Zoom Video Communications (NASDAQ:ZM) probably wouldn't exist without Cisco Systems (NASDAQ:CSCO). Zoom's founder and CEO Eric Yuan was previously one of the first employees at Webex, the video conferencing start-up Cisco acquired in 2007.
Yuan subsequently became Cisco's VP of Engineering, and pitched the idea of a new smartphone-oriented video conferencing platform to the company in 2011. Cisco shot down the idea, and Yuan left the company and founded Zoom that same year.
Zoom went public last April, and its stock subsequently surged over 1,000% as it dazzled investors with its robust growth in revenue, users, and profits -- which were all amplified by the stay-at-home measures during the pandemic. But Cisco's stock fell 25% during the same period, as the pandemic and other macro headwinds choked its hardware sales.
Zoom initially seems like a superior stock, but past performance never guarantees future gains. Therefore, investors should take a fresh look at both stocks to see if the high-growth darling will stay ahead of the slow-growth networking giant.
Zoom's breakneck growth
Zoom operates a "freemium" business model, which encourages free users to upgrade to paid tiers to remove time limits, host more participants in a meeting, add cloud storage services, and unlock other features.
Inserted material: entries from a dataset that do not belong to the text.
[Reaction sequence 1]
1) Acetyl-CoA + Oxaloacetate <=> Citrate. Citrate + CoA <=> Acetyl-CoA + H2O + Oxaloacetate (R00351, EC 2.3.3.1, 2.3.3.5). Catalysed by citrate synthase: E3O41_05590; 2-methylcitrate synthase: E3O41_00540.
2) Citrate <=> Isocitrate. Citrate <=> cis-Aconitate + H2O (R01325, EC 4.2.1.3). Catalysed by aconitate hydratase A / 2-methylisocitrate dehydratase: E3O41_08370. Then: Isocitrate <=> cis-Aconitate + H2O (R01900, EC 4.2.1.3). Catalysed by aconitate hydratase A / 2-methylisocitrate dehydratase: E3O41_08370. Alternatively: Citrate <=> Isocitrate (R01324, EC 4.2.1.3). Catalysed by aconitate hydratase A / 2-methylisocitrate dehydratase: E3O41_08370.
3) Isocitrate <=> 2-Oxoglutarate. Isocitrate + NADP+ <=> Oxalosuccinate + NADPH + H+ (R01899, EC 1.1.1.42). Catalysed by isocitrate dehydrogenase: E3O41_04470. Then: Oxalosuccinate <=> 2-Oxoglutarate + CO2 (R00268, EC 1.1.1.42). Catalysed by isocitrate dehydrogenase: E3O41_04470. Alternatively: Isocitrate + NADP+ <=> 2-Oxoglutarate + CO2 + NADPH + H+ (R00267, EC 1.1.1.42). Catalysed by isocitrate dehydrogenase: E3O41_04470.
4) 2-Oxoglutarate + Enzyme N6-(lipoyl)lysine => [Dihydrolipoyllysine-residue succinyltransferase] S-succinyldihydrolipoyllysine. 2-Oxoglutarate + Thiamin diphosphate <=> 3-Carboxy-1-hydroxypropyl-ThPP + CO2 (R00621, EC 1.2.4.2). Catalysed by multifunctional 2-oxoglutarate metabolism enzyme: E3O41_03430. Then: 3-Carboxy-1-hydroxypropyl-ThPP + Enzyme N6-(lipoyl)lysine <=> [Dihydrolipoyllysine-residue succinyltransferase] S-succinyldihydrolipoyllysine + Thiamin diphosphate (R03316, EC 1.2.4.2). Catalysed by multifunctional 2-oxoglutarate metabolism enzyme: E3O41_03430. Alternatively: 2-Oxoglutarate + Enzyme N6-(lipoyl)lysine <=> [Dihydrolipoyllysine-residue succinyltransferase] S-succinyldihydrolipoyllysine + CO2 (R01700, EC 1.2.4.2). Catalysed by multifunctional 2-oxoglutarate metabolism enzyme: E3O41_03430.
5) [Dihydrolipoyllysine-residue succinyltransferase] S-succinyldihydrolipoyllysine => Succinyl-CoA + Enzyme N6-(dihydrolipoyl)lysine. Succinyl-CoA + Enzyme N6-(dihydrolipoyl)lysine <=> CoA + [Dihydrolipoyllysine-residue succinyltransferase] S-succinyldihydrolipoyllysine (R02570, EC 2.3.1.61). Catalysed by multifunctional 2-oxoglutarate metabolism enzyme: E3O41_03430.
6) Enzyme N6-(dihydrolipoyl)lysine <=> Enzyme N6-(lipoyl)lysine. Enzyme N6-(dihydrolipoyl)lysine + NAD+ <=> Enzyme N6-(lipoyl)lysine + NADH + H+ (R07618, EC 1.8.1.4). Catalysed by dihydrolipoyl dehydrogenase: lpdA (E3O41_05125), lpdA (E3O41_08480).
7) Succinyl-CoA <=> Succinate. ATP + Succinate + CoA <=> ADP + Orthophosphate + Succinyl-CoA (R00405, EC 6.2.1.5). Catalysed by succinyl-CoA synthetase alpha subunit: sucD (E3O41_02750); succinyl-CoA synthetase beta subunit: sucC (E3O41_02745).
8) Succinate <=> Fumarate. Quinone + Succinate <=> Hydroquinone + Fumarate (R02164, EC 1.3.5.1). Catalysed by succinate dehydrogenase flavoprotein subunit: E3O41_03810, E3O41_10460; succinate dehydrogenase iron-sulfur subunit: E3O41_03805, E3O41_10455; succinate dehydrogenase cytochrome b subunit: sdhC (E3O41_03820), E3O41_10465; succinate dehydrogenase membrane anchor subunit: E3O41_03815.
9) Fumarate <=> (S)-Malate. (S)-Malate <=> Fumarate + H2O (R01082, EC 4.2.1.2). Catalysed by fumarate hydratase, class II: E3O41_05275.
10) (S)-Malate <=> Oxaloacetate. (S)-Malate + NAD+ <=> Oxaloacetate + NADH + H+ (R00342, EC 1.1.1.37). Catalysed by malate dehydrogenase: E3O41_10540. Alternatively: (S)-Malate + Quinone <=> Oxaloacetate + Hydroquinone (R00361, EC 1.1.5.4). Catalysed by malate dehydrogenase (quinone): mqo (E3O41_03050).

Zoom's revenue rose 88% in fiscal 2020, which ended this January, and its adjusted EPS soared 483%. In the first half of fiscal 2021, its revenue surged 270% year-over-year as the use of remote work and online education services accelerated throughout the pandemic, and its adjusted EPS grew tenfold. Its operating margin also expanded significantly as its triple-digit revenue growth easily outpaced its rising operating expenses.
For the full year, Zoom expects its revenue to grow 281%-284% with a sevenfold increase in its adjusted earnings. After that big growth spurt, Wall Street expects Zoom's revenue and earnings to grow 25% and 19%, respectively, in fiscal 2022.
Cisco's anemic growth
Cisco generated 55% of its revenue from its infrastructure platforms business -- which sells routers, switches, and other networking hardware -- in fiscal 2020, which ended in late July. Sales of those core products declined as the trade war, COVID-19, and macro headwinds reduced its orders from enterprise and data center customers.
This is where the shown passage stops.